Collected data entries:
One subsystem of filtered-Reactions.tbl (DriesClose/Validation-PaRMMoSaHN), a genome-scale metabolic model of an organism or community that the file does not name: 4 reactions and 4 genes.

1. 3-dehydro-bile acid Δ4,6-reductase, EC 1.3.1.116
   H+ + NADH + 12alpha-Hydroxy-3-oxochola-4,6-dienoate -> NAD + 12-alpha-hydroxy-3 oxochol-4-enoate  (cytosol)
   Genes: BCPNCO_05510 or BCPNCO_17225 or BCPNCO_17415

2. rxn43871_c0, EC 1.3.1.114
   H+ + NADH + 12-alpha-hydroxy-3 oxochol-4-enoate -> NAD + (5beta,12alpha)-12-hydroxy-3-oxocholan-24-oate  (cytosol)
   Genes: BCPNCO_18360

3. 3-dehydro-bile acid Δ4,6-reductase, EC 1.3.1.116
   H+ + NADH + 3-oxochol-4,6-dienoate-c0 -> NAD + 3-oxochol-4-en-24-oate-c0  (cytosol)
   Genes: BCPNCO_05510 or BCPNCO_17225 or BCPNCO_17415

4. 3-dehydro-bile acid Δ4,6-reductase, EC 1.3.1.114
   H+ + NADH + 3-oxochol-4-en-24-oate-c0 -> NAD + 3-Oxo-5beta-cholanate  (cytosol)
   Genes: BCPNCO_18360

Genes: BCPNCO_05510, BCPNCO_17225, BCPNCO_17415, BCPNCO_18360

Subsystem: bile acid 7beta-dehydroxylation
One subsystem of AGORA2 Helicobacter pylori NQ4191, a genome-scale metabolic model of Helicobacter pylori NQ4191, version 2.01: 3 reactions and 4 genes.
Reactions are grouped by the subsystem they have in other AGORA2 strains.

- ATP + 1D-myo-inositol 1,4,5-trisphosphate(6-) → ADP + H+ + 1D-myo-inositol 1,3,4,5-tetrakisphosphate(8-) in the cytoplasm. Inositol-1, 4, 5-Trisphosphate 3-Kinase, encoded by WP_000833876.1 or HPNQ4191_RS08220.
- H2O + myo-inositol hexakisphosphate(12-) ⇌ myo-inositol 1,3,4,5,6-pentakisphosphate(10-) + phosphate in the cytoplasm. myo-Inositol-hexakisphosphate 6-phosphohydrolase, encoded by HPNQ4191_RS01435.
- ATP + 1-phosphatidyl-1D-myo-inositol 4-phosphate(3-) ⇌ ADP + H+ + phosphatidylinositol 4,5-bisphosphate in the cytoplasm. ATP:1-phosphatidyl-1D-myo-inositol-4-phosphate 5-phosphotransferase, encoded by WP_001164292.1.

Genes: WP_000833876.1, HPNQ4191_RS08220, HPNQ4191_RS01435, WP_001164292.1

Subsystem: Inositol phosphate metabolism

## Assignment
The records above must be transcribed without a single omission.

## Result for this task
One subsystem of filtered-Reactions.tbl (DriesClose/Validation-PaRMMoSaHN), a genome-scale metabolic model of an organism or community that the file does not name: 4 reactions and 4 genes.

1. 3-dehydro-bile acid Δ4,6-reductase, EC 1.3.1.116
   H+ + NADH + 12alpha-Hydroxy-3-oxochola-4,6-dienoate -> NAD + 12-alpha-hydroxy-3 oxochol-4-enoate  (cytosol)
   Genes: BCPNCO_05510 or BCPNCO_17225 or BCPNCO_17415

2. rxn43871_c0, EC 1.3.1.114
   H+ + NADH + 12-alpha-hydroxy-3 oxochol-4-enoate -> NAD + (5beta,12alpha)-12-hydroxy-3-oxocholan-24-oate  (cytosol)
   Genes: BCPNCO_18360

3. 3-dehydro-bile acid Δ4,6-reductase, EC 1.3.1.116
   H+ + NADH + 3-oxochol-4,6-dienoate-c0 -> NAD + 3-oxochol-4-en-24-oate-c0  (cytosol)
   Genes: BCPNCO_05510 or BCPNCO_17225 or BCPNCO_17415

4. 3-dehydro-bile acid Δ4,6-reductase, EC 1.3.1.114
   H+ + NADH + 3-oxochol-4-en-24-oate-c0 -> NAD + 3-Oxo-5beta-cholanate  (cytosol)
   Genes: BCPNCO_18360

Genes: BCPNCO_05510, BCPNCO_17225, BCPNCO_17415, BCPNCO_18360

Subsystem: bile acid 7beta-dehydroxylation
One subsystem of AGORA2 Helicobacter pylori NQ4191, a genome-scale metabolic model of Helicobacter pylori NQ4191, version 2.01: 3 reactions and 4 genes.
Reactions are grouped by the subsystem they have in other AGORA2 strains.

- ATP + 1D-myo-inositol 1,4,5-trisphosphate(6-) → ADP + H+ + 1D-myo-inositol 1,3,4,5-tetrakisphosphate(8-) in the cytoplasm. Inositol-1, 4, 5-Trisphosphate 3-Kinase, encoded by WP_000833876.1 or HPNQ4191_RS08220.
- H2O + myo-inositol hexakisphosphate(12-) ⇌ myo-inositol 1,3,4,5,6-pentakisphosphate(10-) + phosphate in the cytoplasm. myo-Inositol-hexakisphosphate 6-phosphohydrolase, encoded by HPNQ4191_RS01435.
- ATP + 1-phosphatidyl-1D-myo-inositol 4-phosphate(3-) ⇌ ADP + H+ + phosphatidylinositol 4,5-bisphosphate in the cytoplasm. ATP:1-phosphatidyl-1D-myo-inositol-4-phosphate 5-phosphotransferase, encoded by WP_001164292.1.

Genes: WP_000833876.1, HPNQ4191_RS08220, HPNQ4191_RS01435, WP_001164292.1

Subsystem: Inositol phosphate metabolism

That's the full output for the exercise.